I ride toward the path exit and turn around so I can approach and see the meadow backed by forest, like a stage, for the thousand fireflies blinking like fairy lights. I’m excited, grateful, and relieved it’s still going on. The show is accompanied by crickets, the highway sounds, and the faint popping of premature fireworks from the neighborhoods north. The Big Dipper overhead, I watch with wonder, riding back and forth between the park entrance and the riverside trail, lucky to have a loop made by two trail exits that join and head to the sycamore. I stop on my bike more than once to stare, stock still in awe, not that concerned about the mosquitoes that are biting.

Round and round I ride, careful each time I enter the riverside trail, wondering if there are skunks, and mystified by the lack of others wanting to see the spectacle. Riding through the trees on the trail I look up for as long as I dare, balancing carefully in the dark, to see pink clouds between the black treetop silhouettes against a baby blue sky. It is a marvelous combination of light and dark, with the highway lights reflecting off of the high river water of recent rains on my right. I keep going around counter clockwise, carefully following the shadows of the trail, almost falling off around one of the sharp turns while looking at the sky.

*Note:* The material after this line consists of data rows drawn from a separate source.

# Aminoacyl-tRNA biosynthesis - Parageobacillus toebii NBRC 107807
KEGG pathway ptb00970
Organism: Parageobacillus toebii NBRC 107807 (Prokaryotes > Bacteria > Bacilli > Parageobacillus)
Class: Genetic Information Processing > Translation

Reactions
* L-Tyrosine => L-Tyrosyl-tRNA(Tyr). ATP + L-Tyrosine + tRNA(Tyr) <=> AMP + Diphosphate + L-Tyrosyl-tRNA(Tyr) (R02918, EC 6.1.1.1). Catalysed by tyrosyl-tRNA synthetase: DER53_01455.
* L-Alanine => L-Alanyl-tRNA. ATP + L-Alanine + tRNA(Ala) <=> AMP + Diphosphate + L-Alanyl-tRNA (R03038, EC 6.1.1.7). Catalysed by alanyl-tRNA synthetase: alaS (DER53_00345), DER53_13695.
* L-Arginine => L-Arginyl-tRNA(Arg). ATP + L-Arginine + tRNA(Arg) <=> AMP + Diphosphate + L-Arginyl-tRNA(Arg) (R03646, EC 6.1.1.19). Catalysed by arginyl-tRNA synthetase: DER53_04255.
* L-Asparagine => L-Asparaginyl-tRNA(Asn). ATP + L-Asparagine + tRNA(Asn) <=> AMP + Diphosphate + L-Asparaginyl-tRNA(Asn) (R03648, EC 6.1.1.22). Catalysed by asparaginyl-tRNA synthetase: asnS (DER53_15395).
* L-Asparaginyl-tRNA(Asn) => L-Aspartyl-tRNA(Asn). L-Asparaginyl-tRNA(Asn) + L-Glutamate + Orthophosphate + ADP <=> L-Aspartyl-tRNA(Asn) + L-Glutamine + ATP + H2O (R04212, EC 6.3.5.6). Catalysed by aspartyl-tRNA(Asn)/glutamyl-tRNA(Gln) amidotransferase subunit A: gatA (DER53_06255); aspartyl-tRNA(Asn)/glutamyl-tRNA(Gln) amidotransferase subunit B: gatB (DER53_06260); aspartyl-tRNA(Asn)/glutamyl-tRNA(Gln) amidotransferase subunit C: gatC (DER53_06250).
* L-Cysteine => L-Cysteinyl-tRNA(Cys). ATP + L-Cysteine + tRNA(Cys) <=> AMP + Diphosphate + L-Cysteinyl-tRNA(Cys) (R03650, EC 6.1.1.16). Catalysed by cysteinyl-tRNA synthetase: cysS (DER53_05195).
* L-Glutamate => L-Glutamyl-tRNA(Gln). ATP + L-Glutamate + tRNA(Gln) <=> AMP + Diphosphate + L-Glutamyl-tRNA(Gln) (R03651, EC 6.1.1.24). Catalysed by nondiscriminating glutamyl-tRNA synthetase: DER53_05185.
* Glutaminyl-tRNA => L-Glutamyl-tRNA(Gln). Glutaminyl-tRNA + L-Glutamate + Orthophosphate + ADP <=> L-Glutamyl-tRNA(Gln) + L-Glutamine + ATP + H2O (R03905, EC 6.3.5.7). Catalysed by aspartyl-tRNA(Asn)/glutamyl-tRNA(Gln) amidotransferase subunit A: gatA; aspartyl-tRNA(Asn)/glutamyl-tRNA(Gln) amidotransferase subunit B: gatB; aspartyl-tRNA(Asn)/glutamyl-tRNA(Gln) amidotransferase subunit C: gatC.
* Glycine => Glycyl-tRNA(Gly). ATP + Glycine + tRNA(Gly) <=> AMP + Diphosphate + Glycyl-tRNA(Gly) (R03654, EC 6.1.1.14). Catalysed by glycyl-tRNA synthetase: DER53_04365.
* L-Histidine => L-Histidyl-tRNA(His). ATP + L-Histidine + tRNA(His) <=> AMP + Diphosphate + L-Histidyl-tRNA(His) (R03655, EC 6.1.1.21). Catalysed by histidyl-tRNA synthetase: DER53_00435.
* L-Isoleucine => L-Isoleucyl-tRNA(Ile). ATP + L-Isoleucine + tRNA(Ile) <=> AMP + Diphosphate + L-Isoleucyl-tRNA(Ile) (R03656, EC 6.1.1.5). Catalysed by isoleucyl-tRNA synthetase: ileS (DER53_09770).
* L-Leucine => L-Leucyl-tRNA. ATP + L-Leucine + tRNA(Leu) <=> AMP + Diphosphate + L-Leucyl-tRNA (R03657, EC 6.1.1.4). Catalysed by leucyl-tRNA synthetase: DER53_01635.
* L-Lysine => L-Lysyl-tRNA. ATP + L-Lysine + tRNA(Lys) <=> AMP + Diphosphate + L-Lysyl-tRNA (R03658, EC 6.1.1.6). Catalysed by lysyl-tRNA synthetase, class II: lysS (DER53_05085).
* L-Methionine => L-Methionyl-tRNA. ATP + L-Methionine + tRNA(Met) <=> AMP + Diphosphate + L-Methionyl-tRNA (R03659, EC 6.1.1.10). Catalysed by methionyl-tRNA synthetase: metG (DER53_04860).
* L-Methionyl-tRNA + 10-Formyltetrahydrofolate <=> Tetrahydrofolate + N-Formylmethionyl-tRNA (R03940, EC 2.1.2.9). Catalysed by methionyl-tRNA formyltransferase: DER53_09885.
* L-Phenylalanine => L-Phenylalanyl-tRNA(Phe). ATP + L-Phenylalanine + tRNA(Phe) <=> AMP + Diphosphate + L-Phenylalanyl-tRNA(Phe) (R03660, EC 6.1.1.20). Catalysed by phenylalanyl-tRNA synthetase alpha chain: pheS (DER53_01100); phenylalanyl-tRNA synthetase beta chain: DER53_01095.
* L-Proline => L-Prolyl-tRNA(Pro). ATP + L-Proline + tRNA(Pro) <=> AMP + Diphosphate + L-Prolyl-tRNA(Pro) (R03661, EC 6.1.1.15). Catalysed by prolyl-tRNA synthetase: DER53_10315.
* L-Serine => L-Seryl-tRNA(Ser). ATP + L-Serine + tRNA(Ser) <=> AMP + Diphosphate + L-Seryl-tRNA(Ser) (R03662, EC 6.1.1.11). Catalysed by seryl-tRNA synthetase: serS (DER53_04725).
* L-Threonine => L-Threonyl-tRNA(Thr). ATP + L-Threonine + tRNA(Thr) <=> AMP + Diphosphate + L-Threonyl-tRNA(Thr) (R03663, EC 6.1.1.3). Catalysed by threonyl-tRNA synthetase: thrS (DER53_01155).
* L-Tryptophan => L-Tryptophanyl-tRNA(Trp). ATP + L-Tryptophan + tRNA(Trp) <=> AMP + Diphosphate + L-Tryptophanyl-tRNA(Trp) (R03664, EC 6.1.1.2). Catalysed by tryptophanyl-tRNA synthetase: trpS (DER53_08430).
* L-Valine => L-Valyl-tRNA(Val). ATP + L-Valine + tRNA(Val) <=> AMP + Diphosphate + L-Valyl-tRNA(Val) (R03665, EC 6.1.1.9). Catalysed by valyl-tRNA synthetase: DER53_00745.
* L-Aspartate => L-Aspartyl-tRNA(Asp). tRNA(Asp) + L-Aspartate + ATP <=> L-Aspartyl-tRNA(Asp) + Diphosphate + AMP (R05577, EC 6.1.1.12). Catalysed by aspartyl-tRNA synthetase: aspS (DER53_00430).
* L-Glutamate => L-Glutamyl-tRNA(Glu). tRNA(Glu) + L-Glutamate + ATP <=> L-Glutamyl-tRNA(Glu) + Diphosphate + AMP (R05578, EC 6.1.1.24). Catalysed by nondiscriminating glutamyl-tRNA synthetase: DER53_05185.
* L-Serine => L-Seryl-tRNA(Sec). ATP + L-Serine + tRNA(Sec) <=> AMP + Diphosphate + L-Seryl-tRNA(Sec) (R08218, EC 6.1.1.11). Catalysed by seryl-tRNA synthetase: serS.

Other genes on the map
* DER53_07155: tRNA-Asp [K14221]
* DER53_05530: tRNA-Glu [K14224]
* DER53_01955: tRNA-Trp [K14235]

Opposite the flashing river, I see the faint lights of kitchen windows and family room that back up to the park. I wonder if they can see the firefly show. I wonder how no one can be here to appreciate this except me. I keep riding, listening to crickets and fireworks, staring up at the show that extends high into the trees. I think how the blinking is like fireworks. I think about catching fireflies in a jar as a kid and how much I loved those times outside at night in the summer, playing tag or chasing the lightning bugs. As I ride, “one more time”, and “one more time” again, through the trail circle, from river to road, and back, riding in and out of the fairy show, darkness thickens. The show becomes more spectacular. I think, “take a mental picture you might need when you’re 80 and can’t get here”. Then I think, “I’m coming back tomorrow” and “I’ll do this even when I’m 80,” trying not to think whether there will be fireflies, or trees, or an earth, or an 80 year old me, in 30 years.

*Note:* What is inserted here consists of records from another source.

Pathway: Glyoxylate and dicarboxylate metabolism - Blochmannia endosymbiont of Colobopsis nipponica
KEGG pathway bec00630
Organism: Blochmannia endosymbiont of Colobopsis nipponica (Prokaryotes > Bacteria > Enterobacteria > Blochmanniella)
Class: Metabolism > Carbohydrate metabolism

[Reactions]
- Glycine => L-Serine. 5,10-Methylenetetrahydrofolate + Glycine + H2O <=> Tetrahydrofolate + L-Serine (R00945, EC 2.1.2.1). Catalysed by glycine hydroxymethyltransferase: GN160_02825.
- Glycine => Ammonia. Glycine + Tetrahydrofolate + NAD+ <=> 5,10-Methylenetetrahydrofolate + Ammonia + CO2 + NADH + H+ (R01221, EC 1.4.1.27). Catalysed by dihydrolipoyl dehydrogenase: lpdA (GN160_01450).

[Compounds on the map]
Oxygen; CO2; Ammonia; Pyruvate; Acetyl-CoA; L-Glutamate; 2-Oxoglutarate; Hydrogen peroxide; Acetate; Oxaloacetate; Glycine; Succinate; Glyoxylate; L-Aspartate; Formate; L-Glutamine; L-Serine; Succinyl-CoA; Propanoyl-CoA; Glycerone phosphate; Butanoyl-CoA; (S)-Malate; Citrate; Glycolate; Hydroxypyruvate; 3-Phospho-D-glycerate; Oxalate; D-Glycerate; Glycolaldehyde; Isocitrate; Oxalyl-CoA; Acetoacetyl-CoA; cis-Aconitate; meso-Tartaric acid; 2-Phospho-D-glycerate; (S)-Methylmalonyl-CoA; Formyl-CoA; Crotonoyl-CoA; Pentanoyl-CoA; (R,R)-Tartaric acid; Dihydroxyfumarate; 2-Phosphoglycolate; 4-Hydroxy-2-oxoglutarate; 2-Hydroxy-3-oxopropanoate; D-Ribulose 1,5-bisphosphate; (R)-Methylmalonyl-CoA; Ethylene glycol; Mesaconate; 3-Ethylmalate; 3-Oxalomalate; 3-Propylmalate; Formyl phosphate; 2-Hydroxy-3-oxoadipate; 2-Hydroxy-3-oxosuccinate; trans-2,3-Epoxysuccinate; (R)-3-Hydroxybutanoyl-CoA; L-threo-3-Methylaspartate; L-Malyl-CoA; Iminoaspartate; L-erythro-3-Methylmalyl-CoA; 2-Methylfumaryl-CoA; N-Formylderivatives; (2S)-Ethylmalonyl-CoA; (2S)-Methylsuccinyl-CoA; D-erythro-3-Hydroxyaspartate; (2R)-Ethylmalonyl-CoA; D-Ribulose 1-phosphate

[Related pathways]
- Glycolysis / Gluconeogenesis; Citrate cycle (TCA cycle); Pentose phosphate pathway; Purine metabolism; Alanine, aspartate and glutamate metabolism; Glycine, serine and threonine metabolism; Cysteine and methionine metabolism; Pyruvate metabolism; Carbon fixation by Calvin cycle; Vitamin B6 metabolism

I keep riding in the night air, thinking lightly of the time, not wanting to worry him by being gone too long. One last time I leave, looking back, trying not to fall off my bike, and not returning. I put my cap back on and head into the tree lined streets with randomly lit lampposts. Uphill now, I downshift. Not as fast, but still a thrill in the dark summer air. I try to feel it…summer…a week past solstice. Almost July. It feels like a dream. I appreciate the safe little neighborhood, and my little secret adventure. I feel free, fearless, grateful, unworried. It doesn’t quite feel like I decided to do it, rather, more like something led me there tonight.

I couldn’t have done it before. Not like this – unafraid and free. An imprint of pure summer  on my brain and body. Not needing permission, not needing company, not grasping for more. Perfection. I’m alive.